If there is an opposite to déjà vu, then that’s what’s happening to me now, every day.
My morning begins when Dennis, my helper, departs. His leaving means that the day’s essential neuromuscular bases have been covered. I have ridden the exercycle. I have walked, leaning on Dennis, back and forth on the terrace five times. I have reclined upon the treatment table so Dennis can stretch my limbs. Then I have stood in a special frame for half an hour, while I do a few breathing exercises, stare at my computer screen, and long for freedom.
So the latter, when it comes, forces my hand. Will I stay at home and have coffee and a 10:30 AM breakfast upstairs? Or will I venture out down the hill into the neighborhood to have more or less the same at Cup? Or, as I decided this morning, is it time to venture further afield? Yes, it is time. And while I have a final pee before hitting the transit road, I ask Dennis for a little info. Seems the #36 bus is imminent. So I rush out the door, hoping to grab it. And sure enough, here it comes, laboring up the hill only to wait while my wheelchair labors up its ramp.
Then onward and down, down into the Mission District, supposedly in search of breakfast. But actually in quest. And everything has the tinge of a first-time experience. I am half surprised to find that 30th St. still runs at the bottom of the hill. It has been waiting there for as long as I have lived in my current San Francisco house. But, OK, it is somewhat true that in this COVID-19 era I have been stuck at home. This bus line only began running a few weeks ago, after more than a year of suspension. Now it is back and I am back and the Mission District is back too.
I am here, and Walgreens is here, and I remember one thing I really do need to buy. I emerge from the retail experience with lens cleaners. Let there be light. And then, well I know what mystery awaits me. It is the nature of the restaurant that replaced Mission Pies. In fairness, they collapsed before the pandemic. And the death of this restaurant that served everything from chicken pot pies to blueberry pies, not to mention a few soups and salads, cappuccinos and so on, well, it was a graceful death. The owners simply announced that in San Francisco the combination of rent, paying staff a decent wage, and providing things like health insurance, proved to be too much. They threw in the capitalist towel.
All to be replaced by something very Middle Eastern. Halal, in fact. I cruise by the place, look in the front door, and everything is empty in the table area. So I roll my wheelchair around to the side and find a couple of windows through which customers are to order, pandemic-style. To the proprietors’ credit, one of these windows is at wheelchair height. Of course, they have no menus. I have somehow learned how to read the menu code with my mobile phone. But for me, this is a strained exercise. First, it is something new. Second it requires the one-handed extraction of my phone. So I’m glad when the woman just sticks a paper menu through the window. All sorts of good Middle Eastern stuff. And beside the window, in the best San Francisco tradition, a poster urging the restoration of Arab studies somewhere.
I almost consider eating here in the sidewalk structure the restaurant has erected. But I’ve got something else in mind. A little cash from the Bank of the West ATM, followed by a tense moment trying to stuff the money in my bag. Somehow everything feels that it should be easier. And it once was. Never mind. Onward to the Beloved Café. Known affectionately as the….

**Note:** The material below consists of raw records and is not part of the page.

Folate biosynthesis in Sphingomonas sp.
Subsystem of Sphingomonas_sp__MAG_01__testmultiplegenomes_RAST_fbamodel_SEED_model (TheMEMOLab/SalmonMicrobialGenomeAtlas_SMGA), a genome-scale metabolic model of Sphingomonas sp.. It holds 12 reactions and 13 genes.
The model file names no subsystems; reactions are grouped by the subsystem or pathway that their identifiers have in BiGG, VMH, KEGG or MetaCyc.

reaction | equation | compartment | EC | gene rule | PMID
chorismate:L-glutamine aminotransferase | L-Glutamine + Chorismate ⇌ L-Glutamate + ADC | cytosol_0 | 2.6.1.85 | Sphingomonas_sp._MAG_01__testmultiplegenomes.RAST.CDS.2217 or Sphingomonas_sp._MAG_01__testmultiplegenomes.RAST.CDS.1602 | -
7,8-dihydropteroate:L-glutamate ligase (ADP-forming) | ATP + L-Glutamate + Dihydropteroate → ADP + Phosphate + H+ + Dihydrofolate | cytosol_0 | 6.3.2.12, 6.3.2.17 | Sphingomonas_sp._MAG_01__testmultiplegenomes.RAST.CDS.1187 and Sphingomonas_sp._MAG_01__testmultiplegenomes.RAST.CDS.1187 | -
4-amino-4-deoxychorismate pyruvate-lyase | ADC → Pyruvate + H+ + ABEE | cytosol_0 | 4.1.3.38 | Sphingomonas_sp._MAG_01__testmultiplegenomes.RAST.CDS.1602 | -
2 amino 4 hydroxy 6 hydroxymethyl 7 8 dihydropteridine diphosphate 4 aminobenzoate 2 amino 4 hydroxydihydropteridine 6 methenyltransferase | ABEE + 2-Amino-4-hydroxy-6-hydroxymethyl-7-8-dihydropteridinediphosphate → PPi + H+ + Dihydropteroate | cytosol_0 | 2.5.1.15 | Sphingomonas_sp._MAG_01__testmultiplegenomes.RAST.CDS.2397 or Sphingomonas_sp._MAG_01__testmultiplegenomes.RAST.CDS.3881 | -
2 amino 4 hydroxy 6 hydroxymethyl 7 8 dihydropteridine 4 aminobenzoate 2 amino 4 hydroxydihydropteridine 6 methenyltransferase | ABEE + 6-hydroxymethyl dihydropterin ⇌ H2O + Dihydropteroate | cytosol_0 | 2.5.1.15 | Sphingomonas_sp._MAG_01__testmultiplegenomes.RAST.CDS.2397 or Sphingomonas_sp._MAG_01__testmultiplegenomes.RAST.CDS.3881 | -
GTP 8 9 hydrolase | H2O + GTP → Formamidopyrimidine nucleoside triphosphate | cytosol_0 | 3.5.4.16 | Sphingomonas_sp._MAG_01__testmultiplegenomes.RAST.CDS.1491 | -
formamidopyrimidine nucleoside triphosphate amidohydrolase | H2O + Formamidopyrimidine nucleoside triphosphate ⇌ Formate + H+ + 2,5-Diaminopyrimidine nucleoside triphosphate | cytosol_0 | 3.5.4.16 | Sphingomonas_sp._MAG_01__testmultiplegenomes.RAST.CDS.1491 | -
2 5 Diaminopyrimidine nucleoside triphosphate mutase | 2,5-Diaminopyrimidine nucleoside triphosphate ⇌ 2,5-Diamino-6-(5'-triphosphoryl-3',4'-trihydroxy-2'-oxopentyl)- amino-4-oxopyrimidine | cytosol_0 | 3.5.4.16 | Sphingomonas_sp._MAG_01__testmultiplegenomes.RAST.CDS.1491 | -
2 Amino 4 hydroxy 6 erythro 1 2 3 trihydroxypropyl dihydropteridine triphosphate hydrolase | 2,5-Diamino-6-(5'-triphosphoryl-3',4'-trihydroxy-2'-oxopentyl)- amino-4-oxopyrimidine → H2O + 7,8-Dihydroneopterin 3'-triphosphate | cytosol_0 | 3.5.4.16 | Sphingomonas_sp._MAG_01__testmultiplegenomes.RAST.CDS.1491 | -
2 Amino 4 hydroxy 6 erythro 1 2 3 trihydroxypropyl dihydropteridine triphosphate phosphohydrolase alkaline optimum | 3 H2O + 7,8-Dihydroneopterin 3'-triphosphate → 3 Phosphate + 3 H+ + Dihydroneopterin | cytosol_0 | 3.1.3.1 | (Sphingomonas_sp._MAG_01__testmultiplegenomes.RAST.CDS.3246 or Sphingomonas_sp._MAG_01__testmultiplegenomes.RAST.CDS.3283 or Sphingomonas_sp._MAG_01__testmultiplegenomes.RAST.CDS.261) or Sphingomonas_sp._MAG_01__testmultiplegenomes.RAST.CDS.2950 or Sphingomonas_sp._MAG_01__testmultiplegenomes.RAST.CDS.738 | -
2 amino 4 hydroxy 6 D erythro 1 2 3 trihydroxypropyl 7 8 dihydropteridine glycolaldehyde lyase | Dihydroneopterin ⇌ Glycolaldehyde + 6-hydroxymethyl dihydropterin | cytosol_0 | 4.1.2.25 | Sphingomonas_sp._MAG_01__testmultiplegenomes.RAST.CDS.3369 or Sphingomonas_sp._MAG_01__testmultiplegenomes.RAST.CDS.1489 | -
ATP 2 amino 4 hydroxy 6 hydroxymethyl 7 8 dihydropteridine 6 pyrophosphotransferase | ATP + 6-hydroxymethyl dihydropterin → AMP + H+ + 2-Amino-4-hydroxy-6-hydroxymethyl-7-8-dihydropteridinediphosphate | cytosol_0 | 2.7.6.3 | Sphingomonas_sp._MAG_01__testmultiplegenomes.RAST.CDS.3881 | -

It’s a wonderful vegetarian experience. Dal soup being my choice for brunch. And here something miraculous happens. A woman visiting from Eugene, Oregon, talks to me. Of this and of that, and I really don’t care. I am out of the house and being social. Jane is lovely, but she does have a full-time job, and even if she didn’t, I need to be reminded of an outside world. The woman also helps me get my wheelchair pedals folded up, so I can get under the metal table. Then when it’s time to depart, she reverses the maneuver. And I head for the final leg of my adventure: BART.
How infuriating that the elevator down to the trains isn’t working. It also isn’t described as not working. There’s no sign saying something along the lines of “broken” or “out of service.” There’s no sign of anything, particularly the elevator. So, I look at my bus app on the phone, calculate possibilities, and roll across the street to the La Bohème Café. The place has been there forever. The Middle Eastern owners have been there almost as long. And one of the latter serves me a mocha, an unprecedented choice, but this is an unprecedented day. It turns out to be a little larger than I had expected. Not to mention a little hotter, despite the insulating sleeve. And I spend an exciting 10 neuromuscular minutes slowly rolling back to where the #36 bus stops and where this adventure began.